All this is clear enough, and takes up the first quarter of the book.  The rest of the book is an application of the framework, alternated with a fleshing out of the framework, shot through with ascribing all blame to the Right and trumpeting the moral and political purity of the Left.  We begin with a claim that Republican gatekeepers failed miserably, and repeatedly, in the great moral challenge of their lives, by permitting Donald Trump to be nominated.  They should never have allowed him to enter the primaries; they should have made him lose the primaries; and they should have ensured he lost the election.  Why?  Well, because he failed the filter the authors offer, of course.  At this point, the reader realizes their entire framework is set up around Trump, or rather, around a left-wing vision of how Trump behaves.  He “questioned the legitimacy of the electoral process” when he “made the unprecedented suggestion that he might not accept the results of the 2016 election.”  He denied the legitimacy of his opponents by countenancing “birtherism” and suggesting that Hillary Clinton’s criminal activities made her a criminal.  He “tolerated and encouraged violence” by his statements about people disrupting his rallies, and his supporters are just like Mussolini’s Blackshirts.  He showed “a readiness to curtail the civil liberties of rivals and critics,” again by wanting Hillary Clinton’s criminal activities treated as criminal activities, and by calling the media dishonest, suggesting libel laws should be loosened.  The authors then helpfully reprint their initial table-format framework, bolding all the areas where, they say, Trump failed.  And good, approved, housebroken Republicans failed most of all, by not aggressively working to elect Hillary Clinton, as they should have, as proven by the authors’ irrefutable and totally neutral framework.

Having set up the point of the book, Levitsky and Ziblatt pull back the camera to analyze supposed analogues abroad, in places where democracy has allegedly eroded more than in America.  We start with Alberto Fujimori, and Hugo Chávez is mentioned (he serves as a foil in this book, to show that the authors have found a leftist regime they claim not to like), but mostly we get a discussion of “referees.”  The authors mean “various agencies with the authority to investigate and punish wrongdoing by both public officials and private citizens,” including “the judicial system, law enforcement bodies, and intelligence, tax, and regulatory agencies.”  “In democracies, such institutions are designed to serve as neutral arbiters.”  If a politician controls the referees, that is, he can get away with things he should not be able to get away with.  By this Levitsky and Ziblatt do not mean Barack Obama’s subversion of the rule of law or the FBI and the Justice Department being turned into a bludgeon against Republicans.  Oh no.  They mean men like Viktor Orbán in Hungary, who dare to replace “civil servants and other nonpartisan officials and replace them with loyalists.”

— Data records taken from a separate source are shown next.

CACYBPP2 (Homo sapiens): relations recorded in Comparative Toxicogenomics Database

CACYBPP2 is affected by Arsenic [PMID 32525701].
Vitamin B6 Metabolic Process 1 (Mouse)
Organism: Mus musculus
Type: Gene Ontology causal activity model

Activities:
1. phosphotransferase activity, alcohol group as acceptor, enabled by Pdxk [PMID 31935373]
   pyridoxaminium(1+) => pyridoxamine 5'-phosphate(1-) [PMID 31935373]
   occurs in: cytosol [PMID 31935373]
   part of: vitamin B6 metabolic process (primary output pyridoxal 5'-phosphate(2-); primary input pyridoxaminium(1+)) [PMID 31935373]
   provides input for step 2 (Pnpo pyridoxamine phosphate oxidase activity)
2. pyridoxamine phosphate oxidase activity, enabled by Pnpo [PMID 9601034]
   pyridoxamine 5'-phosphate(1-) => pyridoxal 5'-phosphate(2-) [PMID 9601034]
   occurs in: cytosol [PMID 9601034]
   part of: vitamin B6 metabolic process (primary output pyridoxal 5'-phosphate(2-); primary input pyridoxaminium(1+)) [PMID 31935373]

Gene products: Pdxk, Pnpo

This is the crux of this book’s cluelessness.  The authors appear to actually imagine that the referees, the civil servants, the employees of the federal government, who are a left-wing monolith, voting and donating 90+% to the Democratic Party, are “neutral.”  They think the American press, also utterly dominated by the Left, is “neutral.”  They think that the (formerly) Communist-dominated judiciary in Hungary and Poland is “neutral.”  For the authors, dominance by the Left is natural and immutable, and any attempt by voters to elect people who erode the dominance of the Left is an “attack on democracy.”  What they mean by democracy, in other words, is merely a permanent global stranglehold by the Left on power.  Erosion of the Left’s power is therefore ipso facto erosion of democracy.  There are thus two keys to all the analysis in How Democracies Die.  The first is that anybody in power who is on the Left is “neutral” and “professional.”  The second is that anytime government, the press, business, or any other organ of influence is dominated by the Left, it’s awesome, tasty, full democracy.  Through this prism, you can see that any power the Right has is always biased, unprofessional, and the opposite of tasty democracy.  Similarly, any bad behavior by the Left (e.g., illegally weaponizing the IRS or the judiciary system to suppress conservative groups and votes) is irrelevant and not worth mention.  Once you have those keys, you can write the rest of the book yourself.  Though why you would want to so beclown yourself, I don’t know.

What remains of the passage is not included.